FEEDBACK ACTIVATION OF EGFR VIA PTPN9 LEADS TO GLIOMA ESCAPE FROM BRAF(V600E) TARGETED THERAPY

Mutational activation of BRAF (BRAFV600E) is found in 10-67% of pediatric gliomas (depending on histopathologic subclassification) and drives aberrant MAPK signaling independently of upstream cues. BRAFV600E targeted monotherapy displays efficacy in pre-clinical models of glioma, however xenograft tumors adapt rapidly and escape from the growth-inhibitory effects of BRAF-targeted therapy. Here, we show that intrinsic resistance to a BRAFV600E specific inhibitor stems, in part, from feedback activation of EGFR and downstream signaling pathways.
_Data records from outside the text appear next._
SHLD2 (Homo sapiens): relations recorded in Comparative Toxicogenomics Database
Gene-to-gene relations here were derived automatically, often by joining two papers through a shared chemical. They need not mean that one gene acts on the other.

SHLD2 has its expression controlled by INS [PMID 28628672].
SHLD2 is affected by (-)-epigallocatechin 3-gallate [PMID 22079256]; 3-isobutyl-1-methyl-7H-xanthine [PMID 28628672]; N(alpha)-methyl-L-tryptophan [PMID 31054353]; aflatoxin B1 [PMID 27153756]; aflatoxin M1 [PMID 30928695]; all-trans-retinoic acid [PMID 33167477]; aristolochic acid A [PMID 33212167]; benzo[a]pyrene [PMID 32234424]; benzo[a]pyrene diol epoxide I [PMID 19150397, 20382639]; bisphenol F [PMID 28628672]; copper(II) sulfate [PMID 19549813]; dexamethasone [PMID 28628672]; dicrotophos [PMID 28302478]; diuron [PMID 35967413]; doxorubicin [PMID 29803840]; formaldehyde [PMID 20655997]; indometacin [PMID 28628672]; paracetamol [PMID 22230336]; potassium chromate [PMID 22079256]; testosterone [PMID 33359661]; ursodeoxycholic acid [PMID 18422935]; valproic acid [PMID 23179753, 24535564, 29154799].
Pentachlorophenol
Lumbricus terrestris, Comparative Toxicogenomics Database, MeSH D010416

Pentachlorophenol results in increased expression of protein:
- HSPA8 (PMID 11599577)
Pathway figure: Proposed mechanisms for the anti-tumor effects of propofol
Paper: Effect of Propofol on breast Cancer cell, the immune system, and patient outcome. Ru Li, et al. BMC Anesthesiol. 2018;18:77. PMC6020422, F1
Candidate Homo sapiens genes, from OCR of the figure and alias matching: MMP9, CHUK, RHOA, IKBKG, IKBKB, MMP2

Caption: Proposed mechanisms for the anti-tumor effects of propofol. Propofol impairs cell proliferation through inhibition of NF-kB pathway. It also reduces cell migration and invasion by inhibiting NET1, and decreasing the secretion of MMP2/MMP9
A compound

Properties:
- Formula: C46H66O7
- Exact mass: 730.4809
- Mol weight: 731.01

Reactions:
- (2'S)-Deoxymyxol 2'-alpha-L-fucoside <=> this compound (R07556, EC 1.14.13.-)
- this compound + 2 Reduced acceptor + 2 Oxygen <=> (3S,2'S)-4-Ketomyxol 2'-alpha-L-fucoside + 2 Acceptor + 3 H2O (R07557, EC 1.14.99.64)

Pathways:
- Carotenoid biosynthesis (map00906)
- Biosynthesis of secondary metabolites (map01110)

Classification:
- Lipids > PR  Prenol lipids > PR01 Isoprenoids > PR0107 C40 isoprenoids (tetraterpenes)

Name of this compound: (3R,2'S)-Myxol 2'-alpha-L-fucoside
KEGG compound C15941

Cross-references:
- PubChem: 47205257
- ChEBI: 80194
- LIPIDMAPS: LMPR01070540
- J-GLOBAL: J2.659.267D
- [Air Pollutants results in increased abundance of Particulate Matter] which results in decreased expression of LINC02908 mRNA (PMID 38200189)
- [Air Pollutants results in increased abundance of Particulate Matter] which results in decreased expression of LINC02918 mRNA (PMID 38200189)
- [Air Pollutants results in increased abundance of Particulate Matter] which results in decreased expression of LINC02958 mRNA (PMID 38156290)
- [Air Pollutants results in increased abundance of Particulate Matter analog] which results in decreased expression of LINC02984 mRNA (PMID 38156290)
- [Air Pollutants results in increased abundance of Particulate Matter] which results in decreased expression of LINC02984 mRNA (PMID 38156290)
- [Smoke results in increased abundance of Air Pollutants] which results in decreased expression of LINC02984 mRNA (PMID 38245732)
- [Air Pollutants results in increased abundance of Particulate Matter] which results in decreased expression of LINC03029 mRNA (PMID 38200189)
- [Air Pollutants results in increased abundance of Particulate Matter] which results in decreased expression of LINC03063 mRNA (PMID 38156290)
- [Smoke results in increased abundance of Air Pollutants] which results in increased expression of LINC03078 mRNA (PMID 38245732)
- [Smoke results in increased abundance of Air Pollutants] which results in increased expression of LINC03086 mRNA (PMID 38245732)
- [Air Pollutants results in increased abundance of [Acrolein co-treated with methacrylaldehyde co-treated with alpha-pinene co-treated with Ozone]] which results in increased expression of LINC-PINT mRNA (PMID 32699268)
- [Air Pollutants results in increased abundance of Particulate Matter] which results in increased expression of LINC-PINT mRNA (PMID 37586242)
- [Air Pollutants results in increased abundance of Particulate Matter] which results in decreased expression of LIPA mRNA (PMID 38156290)
- [Smoke results in increased abundance of Air Pollutants] which results in decreased expression of LIPA mRNA (PMID 38245732)
- [[Coal results in increased abundance of Smoke] which results in increased abundance of Air Pollutants] which results in increased expression of LIPC mRNA (PMID 26468118)
- [Air Pollutants results in increased abundance of Ozone] which affects the expression of LIPE mRNA (PMID 35430440)
- [Air Pollutants results in increased abundance of Particulate Matter] which results in increased expression of LIPE mRNA (PMID 37586242)
- [Air Pollutants results in increased abundance of Particulate Matter analog] which results in increased expression of LIPG mRNA (PMID 38156290)
- [Air Pollutants results in increased abundance of Particulate Matter] which results in increased expression of LIPG mRNA (PMID 38156290)
- [Smoke results in increased abundance of Air Pollutants] which results in increased expression of LKAAEAR1 mRNA (PMID 38245732)
- [Air Pollutants results in increased abundance of Particulate Matter] which results in increased expression of LLGL2 mRNA (PMID 37586242)
- [Air Pollutants results in increased abundance of Ozone] which affects the expression of LLPH mRNA (PMID 35430440)
- [Air Pollutants results in increased abundance of Particulate Matter] which results in decreased expression of LLPH mRNA (PMID 37586242)
- [Air Pollutants results in increased abundance of Particulate Matter] which results in increased expression of LLPH mRNA (PMID 34015297)
- [Air Pollutants results in increased abundance of [Acrolein co-treated with methacrylaldehyde co-treated with alpha-pinene co-treated with Ozone]] which results in increased oxidation of LMAN2L mRNA (PMID 32699268)
- [Air Pollutants results in increased abundance of Ozone] which affects the expression of LMAN2L mRNA (PMID 35430440)
- [Air Pollutants results in increased abundance of Ozone] which affects the expression of LMBR1 mRNA (PMID 35430440)
- [Air Pollutants results in increased abundance of Ozone] which affects the expression of LMBR1L mRNA (PMID 35430440)
- [Air Pollutants results in increased abundance of Ozone] which affects the expression of LMBRD1 mRNA (PMID 35430440)
- [Air Pollutants results in increased abundance of Nitrogen Dioxide] which affects the methylation of LMF1 gene (PMID 29935799)
- [Air Pollutants results in increased abundance of Ozone] which affects the expression of LMF2 mRNA (PMID 35430440)
- [Air Pollutants results in increased abundance of Particulate Matter analog] which results in decreased expression of LMF2 mRNA (PMID 38156290)
- [Air Pollutants results in increased abundance of [Acrolein co-treated with methacrylaldehyde co-treated with alpha-pinene co-treated with Ozone]] which results in decreased expression of and results in increased oxidation of LMNA mRNA (PMID 32699268)
- [Air Pollutants results in increased abundance of Particulate Matter analog] which results in decreased expression of LMNA mRNA (PMID 38156290)
- [Air Pollutants results in increased abundance of Particulate Matter] which results in decreased expression of LMNA mRNA (PMID 38156290)
- [Smoke results in increased abundance of Air Pollutants] which results in increased expression of LMNA mRNA (PMID 38245732)
- [Air Pollutants results in increased abundance of [Acrolein co-treated with methacrylaldehyde co-treated with alpha-pinene co-treated with Ozone]] which results in increased oxidation of LMNB1 mRNA (PMID 32699268)
- [Air Pollutants results in increased abundance of Particulate Matter] which results in decreased expression of LMNB1 mRNA (PMID 37586242, 38156290)
- [Air Pollutants results in increased abundance of Particulate Matter] which results in increased expression of LMNTD2 mRNA (PMID 37586242)
- [Air Pollutants results in increased abundance of Particulate Matter analog] which results in increased expression of LMO4 mRNA (PMID 38156290)
- [Smoke results in increased abundance of Air Pollutants] which results in decreased expression of LMO4 mRNA (PMID 38245732)
- [Air Pollutants results in increased abundance of [Acrolein co-treated with methacrylaldehyde co-treated with alpha-pinene co-treated with Ozone]] which results in increased oxidation of LMO7 mRNA (PMID 32699268)
- [Air Pollutants results in increased abundance of Particulate Matter] which results in decreased expression of LMOD1 mRNA (PMID 38156290)
- [Air Pollutants results in increased abundance of Ozone] which affects the expression of LMTK2 mRNA (PMID 35430440)
- [Air Pollutants results in increased abundance of Particulate Matter] which results in decreased expression of LMTK3 mRNA (PMID 38156290)
- [Air Pollutants results in increased abundance of Particulate Matter] which results in increased expression of LMTK3 mRNA (PMID 37586242)
- [Air Pollutants results in increased abundance of Particulate Matter] which results in increased expression of LMX1B mRNA (PMID 37586242)
- [Smoke results in increased abundance of Air Pollutants] which results in increased expression of LNC-LBCS mRNA (PMID 38245732)
- [Air Pollutants results in increased abundance of Particulate Matter] which results in increased expression of LNCOC1 mRNA (PMID 38156290)
- [Air Pollutants results in increased abundance of Particulate Matter] which results in increased expression of LNP1 mRNA (PMID 38156290)
- [Air Pollutants results in increased abundance of [Acrolein co-treated with methacrylaldehyde co-treated with alpha-pinene co-treated with Ozone]] which results in decreased expression of LNPEP mRNA (PMID 32699268)
- [Air Pollutants results in increased abundance of Particulate Matter] which results in decreased expression of LNPK mRNA (PMID 37586242)
- [Air Pollutants results in increased abundance of Nitrogen Dioxide] which results in decreased methylation of LONP1 gene (PMID 27448387)
- [Air Pollutants results in increased abundance of Nitrogen Dioxide] which results in increased expression of LONP1 mRNA (PMID 27448387)
- [Air Pollutants results in increased abundance of Particulate Matter] which results in increased expression of LONRF1 mRNA (PMID 38156290)
- [Air Pollutants results in increased abundance of Particulate Matter] which results in increased expression of LONRF3 mRNA (PMID 37586242)
- [Air Pollutants results in increased abundance of Particulate Matter analog] which results in decreased expression of LOX mRNA (PMID 38156290)
- [Air Pollutants results in increased abundance of Particulate Matter] which results in decreased expression of LOX mRNA (PMID 37586242, 38156290)
- [Air Pollutants results in increased abundance of Particulate Matter] which affects the methylation of LOXHD1 gene (PMID 35835166)
- [Air Pollutants results in increased abundance of Particulate Matter analog] which results in decreased expression of LOXL1 mRNA (PMID 38156290)
- [Air Pollutants results in increased abundance of Particulate Matter] which results in decreased expression of LOXL1 mRNA (PMID 38156290)
- [Air Pollutants results in increased abundance of Particulate Matter] which results in decreased expression of LOXL1-AS1 mRNA (PMID 37586242)
- [Air Pollutants results in increased abundance of Ozone] which affects the methylation of LOXL2 gene (PMID 35835166)
Organism: Mesorhizobium loti MAFF303099
Source: RegPrecise 3
Regulator type: Transcription factor
Size: 1 genes in 1 operons
Method: comparative genomics reconstruction; positions are relative to the first gene's start codon

Regulated operons:
- COG697. Site: ATCTGTATTGC-(8)-CCATTACAGTT-(6)-AATTGTACCGC at -95 (score 14.2). Genes: COG697 (mll1137): Permease of the drug/metabolite transporter (DMT) superfamily, COG697(RhaT).

Regulon: SMb20039 regulon
Regulator family: GntR/MocR
Regulator locus tag: mlr1139
Regulog: SMb20039 - Rhizobiales
Reaction: ACYL-COA (MNXM491059) + H2O (WATER) = Carboxylates (MNXM496984) + CoA (MNXM727276)
Not balanced or not checked.
Compounds:
- ACYL-COA (MNXM491059; seedM:cpd22234), C22H31N7O17P3S*, charge -4, SMILES [*]C(=O)SCCNC(=O)CCNC(=O)[C@H](O)C(C)(C)COP(=O)([O-])OP(=O)([O-])OC[C@H]1O[C@@H](N2C=NC3=C(N)N=CN=C32)[C@H](O)[C@@H]1OP(=O)([O-])[O-]
- H2O (WATER; mnx:WATER), H2O, charge 0, SMILES [H]O[H]
- Carboxylates (MNXM496984; seedM:cpd26675), CHO2*, charge 0, SMILES [*]C(=O)O[H]
- CoA (MNXM727276; chebi:57287), C21H32N7O16P3S, charge -4, SMILES CC(C)(COP(=O)([O-])OP(=O)([O-])OC[C@H]1O[C@@H](N2C=NC3=C2N=CN=C3N)[C@H](O)[C@@H]1OP(=O)([O-])[O-])[C@@H](O)C(=O)NCCC(=O)NCCS

The same reaction in each source database:
- ModelSEED: H2O + ACYL-COA = CoA + H+ + Carboxylates

Names: ADP-dependent medium-chain-acyl-CoA hydrolase; 3.1.2.19-RXN.c; ADP-dependent-medium-chain-acyl-CoA hydrolase; acyl coenzyme A hydrolase; acyl coenzyme A thioesterase; acyl-CoA hydrolase; acyl-CoA thioesterase; medium-chain acyl coenzyme A hydrolase; medium-chain acyl-CoA hydrolase; medium-chain acyl-thioester hydrolase; medium-chain hydrolase; myristoyl-CoA thioesterase; thioesterase B; thioesterase II; 3.1.2.19-RXN.m; ACYL-COA-HYDROLASE-RXN.r
EC numbers: 3.1.2.19 (ADP-dependent medium-chain-acyl-CoA hydrolase); 3.1.2.20 (acyl-CoA hydrolase)
Source identifiers: ModelSEED rxn17804, ModelSEED rxn17805, ModelSEED rxn19048
MetaNetX MNXR174251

BRAFV600E inhibition suppresses MAPK signaling, which in turn downregulates the EGFR phosphatase PTPN9, resulting in sustained EGFR phosphorylation and enhanced EGFR activity. We further demonstrated that overexpression of PTPN9 reduces EGFR phosphorylation and cooperates with BRAFV600E inhibitor PLX4720 to suppress MAPK and Akt signaling, resulting in decreased glioma cell viability. Moreover, pharmacologic inhibition of EGFR combined with inhibition of BRAFV600E to reduce growth of glioma cell lines and orthotopic glioma xenograft by decreasing tumor cell proliferation while increasing apoptosis, with resultant significant extension of animal subject survival. Our data support clinical evaluation of BRAFV600E and EGFR targeted therapy in treating BRAFV600E glioma.